Christopher Jones, Minot

While I think Minot may be a bastion of rationality in a world gone mad, even from this redoubt I do feel a need to draw a line in the sand. Or maybe I should say in the sandbox, given the topic.

I have read recent articles about “cancel culture” and how it is wrong to apply that label to the decision around taking the “Mr.” off of Mr. Potato Head. They end with something along the lines of, “Change is good if it relieves the pain of the past.”

Call me cis-privileged, but I fail to see how that noble conclusion applies to neutering a line of plastic representations of a potato.

Hasbro admonishes us to “just use your imagination, kids” as though that is new advice, but absent the definitive body parts, what do they think we have been doing? The toy never did include genitalia, and I doubt that the 42 accessories in the upcoming “Potato Family Pack” will change that. Even if they did, there’s no standard place to put such parts on the potato unless you bring a Dremel tool or Super Glue to the party. Lack of relevant body parts makes this toy a tool for learning about androgyny and transvestism, which I thought were supposed to be healthy these days.

In fact, cross-dressing of potatoes has gone on ever since Mrs. Potato Head joined Mr. just a year after he was introduced. Brother Spud, Sister Yam and the Spud-ettes followed soon after. I recall playing with all of these, and I don’t recall anyone standing over me enforcing gender, age, or even species norms. Parts were mixed and matched freely and no tears were shed over feelings of exclusion if I chose to stick a Spud-ette kitty cat eyeball onto the face of an otherly-specied body and to call it anything I liked.

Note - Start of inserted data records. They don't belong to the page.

Compounds and their targets, DGIdb
Organism: Homo sapiens

CA-170: CD274 (TTD); VSIR (TTD)
ANTI-PD-L1 MONOCLONAL ANTIBODY MDX-1105: CD274 (antibody, immunotherapy; MyCancerGenome)
SUGEMALIMAB: CD274 (binder; ChEMBL, JAX-CKB)
ENVAFOLIMAB: CD274 (binder; ChEMBL, TTD)
PACMILIMAB: CD274 (binder; ChEMBL, TTD)
INCB-086550: CD274 (inhibitor; ChEMBL)
SHR-1316: CD274 (inhibitor; ChEMBL)
COSIBELIMAB: CD274 (inhibitor; ChEMBL)
DANBURSTOTUG: CD274 (inhibitor; ChEMBL)
SOCAZOLIMAB: CD274 (inhibitor; ChEMBL, JAX-CKB)
OMBURTAMAB I-131: CD276 (TTD)
Omburtamab I-124: CD276 (TTD)
IODINE I 124 OMBURTAMAB: CD276 (TTD)
ENOBLITUZUMAB: CD276 (antibody, modulator; ChEMBL, GuideToPharmacology, TTD)
OBRINDATAMAB: CD276 (antibody; GuideToPharmacology, TTD)
8H9 131I: CD276 (binder; ChEMBL)
GUSPERIMUS TRIHYDROCHLORIDE: CD28 (NCI)
BENZODEPA: CD28 (TTD)
AU101: CD28 (TTD)
TGN 1412: CD28 (TdgClinicalTrial)
TGN-1412: CD28 (agonist; ChEMBL)
LULIZUMAB PEGOL: CD28 (antibody, inhibitor; ChEMBL, GuideToPharmacology, TTD)
CART33 cells: CD33 (TTD)
Actimab-M: CD33 (TTD)
HuM195/rGel: CD33 (TTD)
Allogeneic CART-33: CD33 (TTD)
ANTI-CD33 CAR T-CELLS: CD33 (TTD)
VIXTIMOTAMAB: CD33 (TTD)
CAR-T cells targeting CD33: CD33 (TTD)
ACTINIUM AC 225 LINTUZUMAB: CD33 (TTD)
ELUVIXTAMAB: CD33 (TTD)
CART-33 cells: CD33 (TTD)
BI-836858: CD33 (TTD)
EMERFETAMAB: CD33 (TTD)
HuM-195-Ac-225: CD33 (TTD)
CD33-specific gene-engineered T cells: CD33 (TTD)
CD33-CAR-T Cell: CD33 (TTD)
LINTUZUMAB: CD33 (antibody, other/unknown; ChEMBL, GuideToPharmacology, TdgClinicalTrial)
VADASTUXIMAB TALIRINE: CD33 (antibody; GuideToPharmacology, TTD)
ONCOLYSIN M: CD33 (binder; ChEMBL)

My family wasn’t made of money so I never owned Frenchy Fry or Mr. Soda Pop Head or the other more exotic variations, but surely you can see that gender was not and is not the focus of these toys. In fact, I daresay this line of toys was the forerunner of cafeteria-style self-identification. Do you feel like a lady today, with a hand where your ear should be and sunglasses emerging from your hip? Go for it, kid! But what does it say on the box? Who cares?! These toys smuggled a bit of Andy Warhol-style absurdism and John Waters-style transgression into American living rooms, yet now they are called offensively exclusionary.

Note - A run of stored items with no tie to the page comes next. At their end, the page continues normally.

Organism: Homo sapiens
Source: ChEA3 tissue library, ovary
Content: genes co-expressed with the factor in samples of this tissue

Co-expressed genes (300):
MAGEA7P, MED15, RP11-701I24.1, RP11-228G3.1, MRPL50P1, DEFA5, RP11-507K13.4, TBC1D3P4, ACTR3BP3, VN1R38P, RPL12P3, MTND5P13, RP11-459D20.1, RBPJP6, SLC25A18P1, FAM231A, RP11-505K9.3, ATP5F1AP8, ASCL4, MTND5P9, CYP2A7P1, NAT16, RNF2P1, AHSP, FAM231C,
AC074367.1, OR2G2, RP11-81A1.8, HNRNPA1P45, OR56B3P, RAP1GAP, TRBV7-6, MTCO3P43, POLR3DP1, RP11-313H3.1, RP11-60C6.5, RP11-274B18.3, NDUFA5P12, LOC102723475, OR6U2P, AC073869.2, RP11-25H11.1, FBXO39, LINC02210, LAIR2, SNX18P10, RP11-289A15.1, RP11-344E13.1, LMO7DN, SLC6A17,
RPL32P33, HMGN2P17, PDCD5P1, TRAPPC2P2, BRD9, ACTR1A, GAS2L2, P2RY4, FOXE3, RPL7P39, STRIP1, AF238378.7, RP11-180P8.4, TEX35, PCDHGB7, THA1P, HMGB1P37, CCDC169-SOHLH2, UPF3AP1, MCF2L2, DTHD1, RP11-533K11.1, ATE1, ABCG4, RP11-368N21.1,
MTATP6P26, STK25P1, CTSLP2, EGFL8, ALAS2, RP11-632C17__A.1, MTCYBP29, ACOT11, RP11-355K23B.1, AC090954.5, RP11-126O22.10, PTGER3, RP11-438E8.2, RP1-319M7.2, PDGFA, CTD-2649C14.1, AC007238.1, AC013429.4, ATP6V0CP1, ZFPM2, KRTAP13-2, RP11-181C21.4, RP11-75A9.3, SLIT3, SLC25A38P1,
PLEKHH2, PITPNM3, LYPD4, RP11-345F18.1, SUPT16HP1, MTND3P1, GIPC3, SIDT2, ABCD1, PLGRKT, ANTXRLP1, MARK2P15, RP11-231N9.1, TATDN3, GS1-124K5.9, USP29, BCAS3, AC006116.20, AC006987.4, RP11-529J17.3, TXNRD2, TEX44, NOVA2, RNF113A, DDX23,
OR9G1, MIDEAS, RP11-126O22.3, DSPP, ZFAND2B, HCN4, POU4F2, TBC1D29P, RBMX2P3, DENND10P1, LINC02881, PTH, XAGE3, CHRNA2, ZNF79, CNN2P7, ZNF513, PRKAR1AP1, OR2A2, PIGBOS1, NRN1L, JADE3, RP11-1137G4.4, RP11-119H12.1, SLC13A3,
FSCN2, STX18, LIMK2, TSPEAR, DYDC1, AC073264.10, SLC35G3, PAAF1, CRMP1, ASIC2, MTND4P5, RP11-144L1.8, RP11-281O15.5, TEX55, BX004987.1, WFDC1, MCF2L, LTBP3, LIPT2, TMEM132D, NEIL1, HPS6, RD3, RP13-150K15.1, BANF2,
TENT4B, ZNF568, OR8G1, OR5BK1P, ADIG, KRT125P, PLEKHG5, MLC1, SCN2B, TIMM29, ARID3A, SNX18P24, IGKV1-13, FAXC, RDH13, ZSWIM4, AGAP14P, PTPRU, RP11-16E18.1, ZNF556, SLC12A7, CTD-2518G19.1, MYH14, LCNL1, GOLIM4,
RP11-618P17.4, TIAM2, RP11-12N13.1, STK32C, RP11-193E15.4, AMT, ANP32CP, LDB3, FIP1L1, FAM163A, ATG10, TTBK1, EXD3, OR4S1, ANP32E, OR2B2, RP11-78H18.2, ANKRD20A11P, RP11-69H7.2, ACACB, GAPDHP69, XXBAC-BPG111L9.8, MCOLN1, RTN3P1, PCDHGA6,
MINDY1, RP11-259G18.3, AP1M1, GTF2IP13, COL6A2, SPATS2, PHLDB1, AC008280.1, SYP, HSPB1, DTX2P1, SH3TC1, IGKV2OR22-4, AFDN, PRDM16, TNK2, MUC5B, GOLGA8K, PASK, RIPOR3, EMC10, SLC26A1, TCHH, EFEMP2, SBNO2,
BCR, ZIC1, RNF112, LEMD1, SPRYD7, PPP3R2, DIP2C-AS1, LIMS2, FLG, PRDM15, DYRK1A, OR7E15P, PLEKHF1, CLDN9, MX2, CTD-2547L16.3, TMEM266, HTRA3, SNX21, NEURL4, SPOPL, TMEM116, LFNG, KCNT1, PFKL,
BDP1, FGD5, FBXL18, CICP14, SLC34A3, IDUA, SMCR8, SLC25A38, ANO9, PALM3, XPO7, DMWD, MIMS3P, KCNE1, COL22A1, HEATR9, FOXR1, CEACAM19, COL6A1, SZT2, AQP12B, FGFRL1, OVOL3, CD180, C10orf53

Transcription factor: ZNF345 (zinc finger protein 345)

Supporters of Hasbro’s change were quick to clarify that only the name of the line of toys, not the name of one individual, was changing to drop the “Mr.” Well hallelujah, there’s your change that relieves the pain of the past. But why stop there? What about the name of the company itself? Is there a more exclusionary, cis-gendered word than “Hasbro”? Brace yourself, I’m demonstrating gender critical theory and intersectionality all at once, working without a net or benefit of logic like a true academic. I shall lead with my feelings to dismantle the power structure, and I dare anyone to disagree.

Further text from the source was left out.